Active image-based feeding of small parts using aerodynamic chicanes

Modern production systems are subject to a variety of requirements. On the one hand, there is high cost pressure, as a result of which a high degree of automation is usually sought, particularly in high-wage countries. On the other hand, production is confronted with an increasing number of variants and greater planning uncertainty due to globalized markets, which necessitates a high degree of flexibility in the operating resources used. Particularly in assembly, which represents a central subarea of production, flexible automation solutions must consequently be developed that enable dynamic adaptation to changed boundary conditions.

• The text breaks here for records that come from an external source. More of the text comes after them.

# Arginine and proline metabolism - Paraburkholderia fungorum
KEGG pathway bfn00330
Organism: Paraburkholderia fungorum (Prokaryotes > Bacteria > Betaproteobacteria > Paraburkholderia)
Class: Metabolism > Amino acid metabolism

Arginine succinyltransferase pathway, arginine => glutamate (module M00879, complete in this genome):
1) L-Arginine => N2-Succinyl-L-arginine. Succinyl-CoA + L-Arginine <=> CoA + N2-Succinyl-L-arginine (R00832, EC 2.3.1.109). Catalysed by arginine N-succinyltransferase: astA (OI25_161), aruF (OI25_162).
2) N2-Succinyl-L-arginine => N2-Succinyl-L-ornithine. N2-Succinyl-L-arginine + 2 H2O <=> N2-Succinyl-L-ornithine + CO2 + 2 Ammonia (R04189, EC 3.5.3.23). Catalysed by succinylarginine dihydrolase: astB (OI25_159).
3) N2-Succinyl-L-ornithine => N-Succinyl-L-glutamate 5-semialdehyde. N2-Succinyl-L-ornithine + 2-Oxoglutarate <=> N-Succinyl-L-glutamate 5-semialdehyde + L-Glutamate (R04217, EC 2.6.1.81). Catalysed by succinylornithine aminotransferase: astC (OI25_163).
4) N-Succinyl-L-glutamate 5-semialdehyde => N-Succinyl-L-glutamate. N-Succinyl-L-glutamate 5-semialdehyde + NAD+ + H2O <=> N-Succinyl-L-glutamate + NADH + H+ (R05049, EC 1.2.1.71). Catalysed by succinylglutamic semialdehyde dehydrogenase: astD (OI25_160).
5) N-Succinyl-L-glutamate => L-Glutamate. N-Succinyl-L-glutamate + H2O <=> L-Glutamate + Succinate (R00411, EC 3.5.1.96). Catalysed by succinylglutamate desuccinylase: astE (OI25_158).

Proline biosynthesis, glutamate => proline (module M00015, complete in this genome):
1) L-Glutamate => L-Glutamyl 5-phosphate. ATP + L-Glutamate <=> ADP + L-Glutamyl 5-phosphate (R00239, EC 2.7.2.11). Catalysed by glutamate 5-kinase: proB (OI25_1972).
2) L-Glutamyl 5-phosphate => L-Glutamate 5-semialdehyde. L-Glutamate 5-semialdehyde + Orthophosphate + NADP+ <=> L-Glutamyl 5-phosphate + NADPH + H+ (R03313, EC 1.2.1.41). Catalysed by glutamate-5-semialdehyde dehydrogenase: proA (OI25_2036).
3) L-Glutamate 5-semialdehyde <=> (S)-1-Pyrroline-5-carboxylate. L-Glutamate 5-semialdehyde <=> (S)-1-Pyrroline-5-carboxylate + H2O (R03314). Non-enzymatic.
4) (S)-1-Pyrroline-5-carboxylate <=> L-Proline. L-Proline + NADP+ <=> (S)-1-Pyrroline-5-carboxylate + NADPH + H+ (R01251, EC 1.5.1.2). Catalysed by pyrroline-5-carboxylate reductase: proC (OI25_982).

Proline degradation, proline => glutamate (module M00970, complete in this genome):
1) L-Proline => (S)-1-Pyrroline-5-carboxylate. L-Proline + Quinone <=> (S)-1-Pyrroline-5-carboxylate + Hydroquinone (R01253, EC 1.5.5.2). Catalysed by proline dehydrogenase: OI25_6087; RHH-type transcriptional regulator, proline utilization regulon repressor / proline dehydrogenase / delta 1-pyrroline-5-carboxylate dehydrogenase: OI25_1556.
2) (S)-1-Pyrroline-5-carboxylate <=> L-Glutamate 5-semialdehyde. L-Glutamate 5-semialdehyde <=> (S)-1-Pyrroline-5-carboxylate + H2O (R03314). Non-enzymatic.
3) L-Glutamate 5-semialdehyde => L-Glutamate. L-Glutamate 5-semialdehyde + NADP+ + H2O <=> L-Glutamate + NADPH + H+ (R13148, EC 1.2.1.88). Catalysed by RHH-type transcriptional regulator, proline utilization regulon repressor / proline dehydrogenase / delta 1-pyrroline-5-carboxylate dehydrogenase: OI25_1556.

Polyamine biosynthesis, arginine => agmatine => putrescine => spermidine (module M00133, partly present):
1) L-Arginine => Agmatine. L-Arginine <=> Agmatine + CO2 (R00566, EC 4.1.1.19). Catalysed by arginine decarboxylase: OI25_708.
2) Agmatine => Putrescine. Agmatine + H2O <=> Putrescine + Urea (R01157, EC 3.5.3.11). Catalysed by agmatinase: speB (OI25_6721), speB (OI25_6993).
3) New starting compound: S-Adenosyl-L-methionine => S-Adenosylmethioninamine. Reaction R00178. No gene of this genome is placed on this step.
4) S-Adenosylmethioninamine + Putrescine => Spermidine. S-Adenosylmethioninamine + Putrescine <=> 5'-Methylthioadenosine + Spermidine (R01920, EC 2.5.1.16). Catalysed by spermidine synthase: OI25_2021.

GABA biosynthesis, prokaryotes, putrescine => GABA (module M00136, partly present):
1) Putrescine => gamma-L-Glutamylputrescine. Reaction R07414. No gene of this genome is placed on this step.
2) gamma-L-Glutamylputrescine => gamma-Glutamyl-gamma-aminobutyraldehyde. gamma-L-Glutamylputrescine + H2O + Oxygen <=> gamma-Glutamyl-gamma-aminobutyraldehyde + Ammonia + Hydrogen peroxide (R07415, EC 1.4.3.-). Catalysed by gamma-glutamylputrescine oxidase: OI25_6639, OI25_6710, OI25_6757, OI25_6866.
3) gamma-Glutamyl-gamma-aminobutyraldehyde => 4-(L-gamma-Glutamylamino)butanoate. gamma-Glutamyl-gamma-aminobutyraldehyde + NAD+ + H2O <=> 4-(L-gamma-Glutamylamino)butanoate + NADH + H+ (R07417, EC 1.2.1.99). Catalysed by 4-(gamma-glutamylamino)butanal dehydrogenase: OI25_6720. Alternatively: gamma-Glutamyl-gamma-aminobutyraldehyde + NADP+ + H2O <=> 4-(L-gamma-Glutamylamino)butanoate + NADPH + H+ (R07418, EC 1.2.1.99). Catalysed by 4-(gamma-glutamylamino)butanal dehydrogenase: OI25_6720.
4) 4-(L-gamma-Glutamylamino)butanoate => 4-Aminobutanoate. Reaction R07419. No gene of this genome is placed on this step.

Further reactions:
  N4-Acetylaminobutanal => 4-Acetamidobutanoate. N4-Acetylaminobutanal + NAD+ + H2O <=> 4-Acetamidobutanoate + NADH + H+ (R05050, EC 1.2.1.3). Catalysed by aldehyde dehydrogenase (NAD+): OI25_126, OI25_215, OI25_4473, OI25_4566, OI25_4758, OI25_5053, OI25_657, OI25_7349.
  (S)-1-Pyrroline-5-carboxylate <=> L-Proline. L-Proline + NAD+ <=> (S)-1-Pyrroline-5-carboxylate + NADH + H+ (R01248, EC 1.5.1.2). Catalysed by pyrroline-5-carboxylate reductase: proC.
  4-Guanidinobutanamide => 4-Guanidinobutanoate. 4-Guanidinobutanamide + H2O <=> 4-Guanidinobutanoate + Ammonia (R03180, EC 3.5.1.4). Catalysed by amidase: OI25_1308, OI25_3710, OI25_3716, OI25_3987, OI25_4625, OI25_4975.
  4-Guanidinobutanoate <=> 4-Aminobutanoate. 4-Guanidinobutanoate + H2O <=> 4-Aminobutanoate + Urea (R01990, EC 3.5.3.7). Catalysed by guanidinobutyrase: speB (OI25_689).
  L-Arginine => 5-Guanidino-2-oxopentanoate. L-Arginine + Pyruvate <=> 5-Guanidino-2-oxopentanoate + L-Alanine (R08197, EC 2.6.1.84). Catalysed by arginine:pyruvate transaminase: OI25_6931.
  N-Carbamoylputrescine => Putrescine. N-Carbamoylputrescine + H2O <=> Putrescine + CO2 + Ammonia (R01152, EC 3.5.1.53). Catalysed by N-carbamoylputrescine amidase: aguB (OI25_3611).
  4-Aminobutyraldehyde => 4-Aminobutanoate. 4-Aminobutyraldehyde + NADP+ + H2O <=> 4-Aminobutanoate + NADPH + H+ (R01986, EC 1.2.1.3). Catalysed by aldehyde dehydrogenase (NAD+): OI25_126, OI25_215, OI25_4473, OI25_4566, OI25_4758, OI25_5053, OI25_657, OI25_7349.
  4-Aminobutyraldehyde => 4-Aminobutanoate. 4-Aminobutyraldehyde + NAD+ + H2O <=> 4-Aminobutanoate + NADH + H+ (R02549, EC 1.2.1.3). Catalysed by aldehyde dehydrogenase (NAD+): OI25_126, OI25_215, OI25_4473, OI25_4566, OI25_4758, OI25_5053, OI25_657, OI25_7349.
  Putrescine => N-Acetylputrescine. Acetyl-CoA + Putrescine <=> CoA + N-Acetylputrescine (R01154, EC 2.3.1.57). Catalysed by diamine N-acetyltransferase: OI25_1476.
  Putrescine => 4-Aminobutyraldehyde. Putrescine + Pyruvate <=> 4-Aminobutyraldehyde + L-Alanine (R08714, EC 2.6.1.113). Catalysed by putrescine---pyruvate transaminase: OI25_6716.
  Creatinine <=> Creatine. Creatinine + H2O <=> Creatine (R01884, EC 3.5.2.10). Catalysed by creatinine amidohydrolase: OI25_7546, OI25_7835.
  Creatinine => N-Methylhydantoin. Creatinine + H2O <=> N-Methylhydantoin + Ammonia (R02922, EC 3.5.4.21). Catalysed by cytosine/creatinine deaminase: OI25_2830.
  L-Glutamate 5-semialdehyde => L-Glutamate. L-Glutamate 5-semialdehyde + NAD+ + H2O <=> L-Glutamate + NADH + H+ (R00245, EC 1.2.1.88). Catalysed by RHH-type transcriptional regulator, proline utilization regulon repressor / proline dehydrogenase / delta 1-pyrroline-5-carboxylate dehydrogenase: OI25_1556.
  (S)-1-Pyrroline-5-carboxylate => L-Glutamate. (S)-1-Pyrroline-5-carboxylate + NAD+ + 2 H2O <=> L-Glutamate + NADH + H+ (R00707, EC 1.2.1.88). Catalysed by RHH-type transcriptional regulator, proline utilization regulon repressor / proline dehydrogenase / delta 1-pyrroline-5-carboxylate dehydrogenase: OI25_1556.
  L-Proline => Hydroxyproline. L-Proline + 2-Oxoglutarate + Oxygen <=> Hydroxyproline + Succinate + CO2 (R01252, EC 1.14.11.2). Catalysed by prolyl 4-hydroxylase: OI25_6958.
  L-1-Pyrroline-3-hydroxy-5-carboxylate => Hydroxyproline. Hydroxyproline + NAD+ <=> L-1-Pyrroline-3-hydroxy-5-carboxylate + NADH + H+ (R03291, EC 1.5.1.2). Catalysed by pyrroline-5-carboxylate reductase: proC.
  L-1-Pyrroline-3-hydroxy-5-carboxylate => Hydroxyproline. Hydroxyproline + NADP+ <=> L-1-Pyrroline-3-hydroxy-5-carboxylate + NADPH + H+ (R03293, EC 1.5.1.2). Catalysed by pyrroline-5-carboxylate reductase: proC.
  L-4-Hydroxyglutamate semialdehyde => L-erythro-4-Hydroxyglutamate. L-erythro-4-Hydroxyglutamate + NADH + H+ <=> L-4-Hydroxyglutamate semialdehyde + NAD+ + H2O (R05051, EC 1.2.1.88). Catalysed by RHH-type transcriptional regulator, proline utilization regulon repressor / proline dehydrogenase / delta 1-pyrroline-5-carboxylate dehydrogenase: OI25_1556.
  L-erythro-4-Hydroxyglutamate => (4R)-4-Hydroxy-2-oxoglutarate. D-Aspartate + (4R)-4-Hydroxy-2-oxoglutarate <=> Oxaloacetate + L-erythro-4-Hydroxyglutamate (R05053, EC 2.6.1.21). Catalysed by D-alanine transaminase: OI25_1203.
  L-1-Pyrroline-3-hydroxy-5-carboxylate => L-erythro-4-Hydroxyglutamate. L-1-Pyrroline-3-hydroxy-5-carboxylate + NAD+ + 2 H2O <=> L-erythro-4-Hydroxyglutamate + NADH + H+ (R04444, EC 1.2.1.88). Catalysed by RHH-type transcriptional regulator, proline utilization regulon repressor / proline dehydrogenase / delta 1-pyrroline-5-carboxylate dehydrogenase: OI25_1556.
  L-1-Pyrroline-3-hydroxy-5-carboxylate => L-erythro-4-Hydroxyglutamate. L-1-Pyrroline-3-hydroxy-5-carboxylate + NADP+ + 2 H2O <=> L-erythro-4-Hydroxyglutamate + NADPH + H+ (R04445, EC 1.2.1.88). Catalysed by RHH-type transcriptional regulator, proline utilization regulon repressor / proline dehydrogenase / delta 1-pyrroline-5-carboxylate dehydrogenase: OI25_1556.
  L-Proline <=> D-Proline (R01255, EC 5.1.1.4). Catalysed by proline racemase: OI25_4197, OI25_5075.
  1-Pyrroline-2-carboxylate => L-Proline. L-Proline + NAD+ <=> 1-Pyrroline-2-carboxylate + NADH + H+ (R01246, EC 1.5.1.1). Catalysed by 1-piperideine-2-carboxylate/1-pyrroline-2-carboxylate reductase [NAD(P)H]: OI25_4196.
  1-Pyrroline-2-carboxylate => L-Proline. L-Proline + NADP+ <=> 1-Pyrroline-2-carboxylate + NADPH + H+ (R01249, EC 1.5.1.1). Catalysed by 1-piperideine-2-carboxylate/1-pyrroline-2-carboxylate reductase [NAD(P)H]: OI25_4196.

Modules complete in this genome:
  Proline biosynthesis, glutamate => proline (M00015)
  Arginine succinyltransferase pathway, arginine => glutamate (M00879)
  Proline degradation, proline => glutamate (M00970)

A decisive component of automated assembly is the feeding device, which provides the handling device (e.g. industrial robot) with the components to be assembled in a defined position and orientation (pose). For the feeding of small parts, vibratory conveyors are often used. In most cases, mechanical chicanes are used to either actively bring the components into the correct orientation or to passively sort out incorrectly positioned parts. Active processes achieve higher feed rates and reduce wear on the components, but at the same time, they are more susceptible to faults and more complex, and usually less flexible. Although many approaches exist to make existing concepts, such as vibratory bowl feeders or linear vibratory feeders, more flexible with the aid of image processing and special actuators, there are no holistic concepts for a component-independent feeding system.

The aim of the current research project is to investigate methods for active image-based feeding of components using aerodynamic orientation modules. As described above, high feeding rates can be achieved by the active method, while the use of image processing and aerodynamic actuators provides a high degree of flexibility with regard to the component shape. The use of compressed air for the manipulation of workpieces has already been scientifically investigated in detail at the match on an aerodynamic feeding system and offers enormous potential for increasing the flexibility of feeding systems.

Within the scope of the research project, the development of a simulation model for the planning of the orientation process and the training of the image processing with the help of CAD data should almost completely eliminate the set-up time and thus significantly increase the flexibility and plannability of the operating resource feeding equipment. Due to the use of aerodynamic chicanes, no changes to the hardware will be necessary to retool the system, which in addition to increased flexibility also contributes to resource conservation and thus increased sustainability.

Research is required to develop a simulation model that can calculate stable component positions and derive the necessary orientation steps. Likewise, the number, type and position of the aerodynamic chicanes must be derived from the component spectrum to be defined, so that maximum hardware flexibility is ensured. In order to train the image processing offline, using CAD data, a robust method for generating the necessary training data sets in the form of rendered images must also be developed. A particular challenge is to close the domain gap between the artificially generated images and the images of the workpieces captured by the real image processing.

Finally, the researched methods are combined in a functional model (see figure) and evaluated with the help of previously defined validation workpieces based on defined criteria. With the successful completion of the research project, a novel feeding method is available which meets the versatile requirements of flexible assembly systems.